Q: Would you change anything about Lebanese theater?
A: Each person has his/her own style. The old generation used to tell me, “You’re crazy” When I showed [one of my plays], Roger Assaf said, “Gebara changed all the data.”
Because I didn’t study theater, I do theater how I feel it. I don’t imitate anyone. The first thing I teach my students is to never imitate. I put a ladder against a wall and tell a student to go up that ladder. He goes up. Then, I ask another student to go further up. He climbs [the ladder] and asks, “How can I go further [than him]?” I tell him, “You can’t. You need another ladder.”
We should never copy. [It’s like] these young girls who get a nose job. They all look alike.
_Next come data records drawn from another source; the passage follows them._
Paper: PMC5831943
Source: Rummagene, which extracts columns of genes from supplementary tables. Genes are given as human symbols even where the study used another organism, and not in the table's order.

Column: CRIHEM2018-5616898.nxml--Surface_antigen
Caption: limits. A HCL immunophenotype was detected in 68% of blood lymphocytes by flow cytometry (**Table 1**)  Immunophenotypes of clonal blood B-lymphocytes in a man with hairy cell leukemia1CD5CD10CD11cCD19CD20CD22CD23CD25CD45CD103FMC-7HLA-DRLambda
Genes (7): PTPRC, ITGAE, CD22, FCER2, CD5, MME, CD19
Source: Rummagene, which extracts columns of genes from supplementary tables. Genes are given as human symbols even where the study used another organism, and not in the table's order.

Genes (5): NPR3, CREB5, ARRDC3, SHC4, EFHC2
Column: 12985_2020_Article_1284.nxml--Gene_Name
Caption: To explore the potential endogenous targets of miR-876-5p involved in the EV-A7**1**  The down-regulated proteins identified by cDNA array from mock-infected and EV71-infected human blastoma SF268 cellsCREB5SHC4NPR3EFHC2ARRDC3

Paper: PMC7003331
Source: Rummagene, which extracts columns of genes from supplementary tables. Genes are given as human symbols even where the study used another organism, and not in the table's order.

Genes (11): ABCC1, EFEMP1, EIF1, HES4, LSM7, MKRN1, NFKB1, PSAT1, SNRPF, SSBP2, TNIP1
Column: gkac516.nxml--Gene_name
Caption: or absence of TNF-α for both J-Lat (case) and Jurkat (control) groups (Supplementary Table S**2**)  DGE in the J-Lat 10.6 case group elicited by TNF-αTNFAIP3*LIMD2*NFKBIA*BIRC2*MYO7B*FBLN2*NFKB2*TRAF4*RNASEK*SSBP2SNRPFMKRN1NFKB1EFEMP1ABCC1PSAT1LSM7EIF1TNIP1HES4

Paper: PMC9508845
Source: Rummagene, which extracts columns of genes from supplementary tables. Genes are given as human symbols even where the study used another organism, and not in the table's order.

Genes (6): RPS23, RPS24, RPS25, RPS26, RPS27, RPS28
Column: 40265_2023_1971_MOESM2_ESM.pdf-11-Unnamed_0

Paper: PMC10789663
Gene lists read by software from the paper's tables and supplementary files (Rummagene). Names were converted to human gene symbols, whatever the organism studied; row order is not kept.

Genes (20): FGF10 SERPINF1 IGF1 FGF9 PCBP3 SUSD3 COL9A2 RGCC CCDC85A KYNU COL2A1 ARHGDIB ADGRD1 F3 FGF7 VGLL3 ITIH6 COL11A2 PODN FAT3
Column: ijmsv15p1129.nxml--Gene_symbol; ijmsv15p1129.nxml--GEO_Accession
Caption: The IPA identified top upstream regulators for the **4**  Analysis of top dys-regulated genes in RA synovial tissue arrays from GEO datasetsNo. of specimen10 / 10Up-regulated mRNAFGF10PODNFGF7FGF9ADGRD1SERPINF1KYNUVGLL3IGF1PCBP3Down-regulated mRNASUSD3ARHGDIBITIH6F3COL11A2RGCCCOL9A2FAT3CCDC85ACOL2A1

Paper: PMC6097257
Paper: PMC12076188
Gene lists read by software from the paper's tables and supplementary files (Rummagene). Names were converted to human gene symbols, whatever the organism studied; row order is not kept.

Column: crc-25-0001_table_s4_suppst4.pdf-0-Kinase
Genes (36): RPS6KA6, PTK2, FLT4, RPS6KA1, NEK2, AKT3, AKT2, ERBB2, NTRK2, HCK, EPHA5, MET, RPS6KA3, FGFR4, PIM2, RPS6KA2, SGK1, NTRK1, TSSK3, PRKCZ, PKD1, RET, PIM3, MERTK, PKD2, KIT, EPHB4, TAOK2, PIK3CB, EPHA3, CHEK2, EPHB3, FGFR1, EPHA4, PHKG1, PAK1

Column: crc-25-0001_table_s4_suppst4.pdf-1-MAPKAPK2
Genes (39): TSSK1B, AKT1, BMP2K, DDR1, WEE1, PIK3CD, NIM1K, MAP4K4, MAPK8, PKN3, SYK, EGFR, PASK, TLK1, STK38L, CHEK1, EPHA2, EPHA8, PAK3, LRRK2, PIM1, TBK1, PLK3, DAPK1, ROCK2, SGK2, ITK, NLK, TTBK1, TNK2, PHKG2, SGK3, PTK2B, AURKC, EIF2AK2, PRKCE, PLK4, TEK, CSK

Column: crc-25-0001_table_s4_suppst4.pdf-2-MARK1
Genes (37): PAK6, BLK, MST1, IGF1R, PLK1, CLK2, CIT, OSR1, EPHA1, SRM, MAPK10, MAP2K7, HIPK2, RAF1, PKN2, PAK2, ALK, HASPIN, MAP3K3, MKNK2, NEK4, SLK, PAK4, NTRK3, CDC42BPG, LIMK1, ULK3, GRK4, PRKCH, MAP3K19, MAP3K11, WNK2, MAP3K9, MINK1, SRC, FGFR3, PAK5

Column: crc-25-0001_table_s4_suppst4.pdf-3-FES
Genes (41): PTK6, DCLK2, TTK, PRKX, WNK3, ULK1, JAK1, BMPR2, MAP4K2, RPS6KA4, ROCK1, NEK9, HIPK4, PRKCD, DDR2, MAP4K5, TAOK3, MAP3K1, GRK6, MAP3K20, CLK3, CLK4, DCLK1, STK24, MST1R, STK10, TYK2, DYRK4, PRKCQ, RIPK2, ACVR1, HIPK1, MELK, MAP2K2, CAMKK2, LATS1, TNK1, FLT1, MAP2K3, STK3, STK33

Column: crc-25-0001_table_s4_suppst4.pdf-4-FER
Genes (42): GRK2, TAOK1, AAK1, MAP3K2, MARK4, PBK, LATS2, KDR, TNIK, MAP3K4, EPHB2, MUSK, INSRR, ACVR1B, TTBK2, MKNK1, MAP3K5, STK26, ROS1, MARK3, TEC, ABL2, PKN1, RPS6KA5, EPHB1, WNK1, HIPK3, SIK3, ERN1, FGFR2, GRK3, DYRK2, BRAF, DYRK1A, TLK2, ULK2, ABL1, DYRK1B, EIF2AK3, LCK, MARK2, PIK3CA

Column: crc-25-0001_table_s4_suppst4.pdf-5-PRKCI
Genes (36): ZAP70, JAK2, FRK, EPHA6, TXK, NEK1, BMX, BTK, CSF1R, DYRK3, TYRO3, IRAK4, FLT3, SIK2, MAPK9, MAPKAPK5, PLK2, MAP4K1, FGR, AXL, MAP2K1, STK25, MAP3K10, INSR, AURKB, MAPKAPK3, BRSK2, BRSK1, IRAK1, JAK3, ERBB4, EPHA7, NEK3, MAP2K5, CLK1, GAK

Q: What are the key facets of theater?
A: Theater should not be a manifesto for political parties. The function of theater is to move people’s conscience. Many who watch a play forget it as soon as they leave the venue. For mine, they never forget.
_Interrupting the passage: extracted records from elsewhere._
Paper: PMC5771393
Source: Rummagene, which extracts columns of genes from supplementary tables. Genes are given as human symbols even where the study used another organism, and not in the table's order.

Column: ACEL-17-na-s003.xlsx-Age_Correlation_Pos-HUGO; ACEL-17-na-s003.xlsx-FOXO1_Correlation_Pos-HUGO
Caption: with both increased FOXO1 expression and age across multiple regions of human brain (Table **S2**)  Click here for additional data file
Genes (422): TJP1, TRIM56, CAV1, HLA-DMB, SERPINA1, ZBTB20, PLA1A, FBXL7, SAP30, TCTN1, TMEM94, ARID4A, ZC3HAV1, MED12, SELL, PCDHGC3, AKAP8L, STAB1, MR1, EMX2, TOB2, WDR59, MTHFD2, SOX9, SPATA13, SERPING1, PICK1, PPP1R13L, SBDS, KMT2A, NBR1, SLCO1C1, C2CD2, LSS, TMT1A, F8, APPL2, ITPR2, BAZ2A, IQGAP1, ZFP36L1, PRSS23, UBR5, GGT5, IL13RA1, LMNTD1, CRB1, ARHGEF6, IFITM3, DICER1, CYB5R3, IFI30, IL33R, PECAM1, MVP, MICU2, BCL6, GPKOW, DYSF, EPS8, SLC4A5, NDST1, PIK3IP1, ARHGAP21, TMBIM1, B2M, ACSL5, STARD3, TNFAIP3, EVA1C, DDIT4, TAGLN2, TAP1, CTSO, BDH2, CTDSP2, ASXL1, CPNE3, AASS, MS4A6A, TRPS1, UNC93B1, HMOX1, CTSC, TBL1X, KRT4, OSMR, ABCC9, ZHX3, PPA1, IFI16, WLS, EDN1, PLXDC2, UCP2, TRIOBP, AHCYL2, FCGR2B, ECE1, GUSB, SSPN, IFITM2, STARD8, IGSF11, PHF3, GCLC, SGMS1, FNDC3A, CD163, STK3, CMTM3, LBR, C3AR1, CD109, ACSM5, MT4, C3, YAP1, DNAJC1, FAXDC2, ATOH8, CBR1, PRDX6, TXNIP, LAMP1, TSPAN6, MAP3K8, CAT, MKLN1, IRF2, TOR1AIP1, DAG1, GPRC5B, LCP1, PNN, CAMKMT, PARP4, PLSCR4, IRF2BP2, SLC14A1, CDC42EP4, LRAT, LIMK2, CFB, MT1X, SMOC1, ACACB, MYOF, KLF15, ACKR3, HAMP, DPF2, MYOT, ABCD4, H1-4, HDAC7, PIGV, MYD88, ANGPT2, NFKBIA, MGST1, PHYHD1, SMOX, IL4R, FNDC3B, PRDM16, FGFRL1, ANGPTL4, PLSCR1, PDK4, IGFBP7, VIM, UNG, SGK1, NHLRC2, KIAA1328, TNFRSF1A, SERTAD3, PLIN1, CALCOCO2, GMFG, STOM, SLC52A3, ITGA6, SLC8B1, PIK3AP1, SYTL4, TSPO, TNFRSF10B, TCF7L2, ARRDC3, TMEM123, TRAF3IP2, BCL2, LYZ, FLNA, FERMT3, KAT2B, TRIP6, FAM193A, TPCN1, DOCK5, DERA, NPL, MLH3, NUPR1, FAM114A1, STAT3, SLC3A2, TPD52L1, DSC2, TGFB2, PTCH1, GLIS3, HSPB1, CPQ, PRORP, KAT6A, PIEZO1, HCLS1, RANBP3L, SLC7A2, WASF2, TGFBR3, IKZF2, AQP4, SPP1, CTNNBL1, CTSB, EMP3, PAPLN, C1R, NCOA3, ATP11C, MAP3K20, LY96, SLC1A3, TMPRSS5, NPC2, SLC44A2, RHBDF2, LRRC8A, ITGB4, ARPC1B, ADORA3, C1QB, EVI2B, CHST3, PLAC8, CAPN2, PYGL, CD93, SWAP70, HIPK3, TREM2, SMAD9, RCL1, PTPN6, STX2, GEMIN5, CYBRD1, KLHDC1, LAMB2, SS18, SEMA4B, DOK1, GMPR, HP1BP3, CBFB, VAT1, PREX1, TNRC6B, SERPINH1, GOLIM4, PLOD2, HIF3A, DDB2, CLIC1, ARAP1, PRTFDC1, SASH1, GPR65, IGF1R, KLC1, RCBTB1, RFX2, FCGBP, SOD3, SMC1A, EFNA1, MT2A, NEO1, BEST1, TRIM22, TNFRSF11B, TLR4, RFX4, CDAN1, BAZ1A, ADIPOR2, MXI1, CYP4V2, KCTD12, ASPH, TBC1D2, SEMA6D, SQOR, LMOD1, SUN2, EFCAB3, ITPKB, FCGR3B, LYVE1, MARCHF3, CFAP54, AQP1, GNAI3, PCK1, ZBTB40, TGIF1, REST, VSIG4, ANTXR2, MT1M, ANXA2, CYBB, ZNF160, BCAR3, TM4SF1, GAA, TNPO1, TPM3, PLCD1, CUBN, PTTG1IP, SRGN, DCAKD, PRKD3, ERBIN, PLPP5, ABHD4, HBP1, RHBDD1, MT1B, HLA-E, LTBR, SLC2A1, MTM1, ICAM1, POLR2A, OXTR, CEBPD, C1QC, SERPINA3, SLC39A12, RNF213, DPYD, ANXA1, ATP13A4, PLPP1, PLXNB1, GNS, IRAK4, TPP1, EMP1, MSN, TRAF6, TCF12, SLC41A1, VAMP3, RPGR, DSE, CDH20, RELA, GRAMD2B, IL1R1, PLAAT4, CLU, LTBP1, FGFR2, ARHGEF10, SLC11A1, DCTN4, MPZL2, NADK2, ABCA1, SP1, KDM6A, PPFIA1, NPAS3, ACSS3, TGM2, PLXNB3, ZEB2, LRIG3, PIK3R5, HLA-DPB1, ITPRIP, ARAF, ITGB8, PALLD, KIF19, GNG12, SH3BP4, AZGP1, TGFBR1, SORBS1, C1S, PIWIL4, AHCYL1, USP54, PCF11, DTNA, OSBPL11, ALDH1L1, IZUMO4, MYOM1, PIM1, CD99, CD44, VAMP8, SLC43A3

Column: ACEL-17-na-s003.xlsx-Age_Correlation_Neg-HUGO; ACEL-17-na-s003.xlsx-FOXO1_Correlation_Neg-HUGO
Caption: with both increased FOXO1 expression and age across multiple regions of human brain (Table **S2**)  Click here for additional data file
Genes (17): CA11, CAMK4, RIMS1, PPP2R2C, STMN2, PCNX2, PIP5K1C, PDE4B, PAK1, ARPP21, PRKCB, CNTN6, HAPLN1, CYP2C18, MAP3K9, CDK14, NREP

I did a play about the Civil War but indirectly, about mankind. A militia chief [later] told me, “I saw your play, but I didn’t understand a thing. I did not sleep for two weeks!” I told him, “That’s good!” ... My plays make people think but not with a direct text. I throw ideas out and leave the spectator free [to interpret them].
[Lebanese] plays all play the national anthem at the beginning. I don’t have it. We need to keep the atmosphere, just like when we go somewhere to pray.
Q: What are the criteria of a good play?
A: When there aren’t a lot of spectators, it means the play is good. The Lebanese audience likes stupidity and national slogans. Someone who sees my plays is disturbed. Lebanese don’t like to be disturbed.
A doctor who earns $1,000 per day won’t go to the theater to think. He’ll go there to laugh. I could go [find] an Egyptian at a gas station, say, “give him $100 and ask him to make people laugh.” For me, this isn’t theater. I have a special audience for Raymond Gebara’s plays. I do theater for them.
Q: During an interview in this newspaper some time ago, [Lebanese actress] Julia Kassar said that when you write a play, you imagine her, Gabriel Yammine, Rifaat Torbey and Antoine Achkar playing the roles. Why?
A: Because they were my students at the university. I don’t write like Arab playwrights. To write a play, you have to write from the [character’s perspective]. When you read a play, you have the character’s name on the side. If you hide this name, it is a man who is talking. It isn’t the character talking, but the author. This is why there are no good playwrights.
Q: Do you have any regrets?
A: I am ... a mountain of regrets. It is because I think the human condition is not good. Civilization, or what we call civilization, is wrong. In the prehistoric age, when they were afraid of a wolf or a wild beast, they used to light a fire [to frighten it off]. Now, we cannot do anything about this fear, because this fear of wolves is in our veins.
I think fear is worse than death. During the wars, those who were shot dead in the head were better off than the kidnapped. These people knew fear, which is worse than death.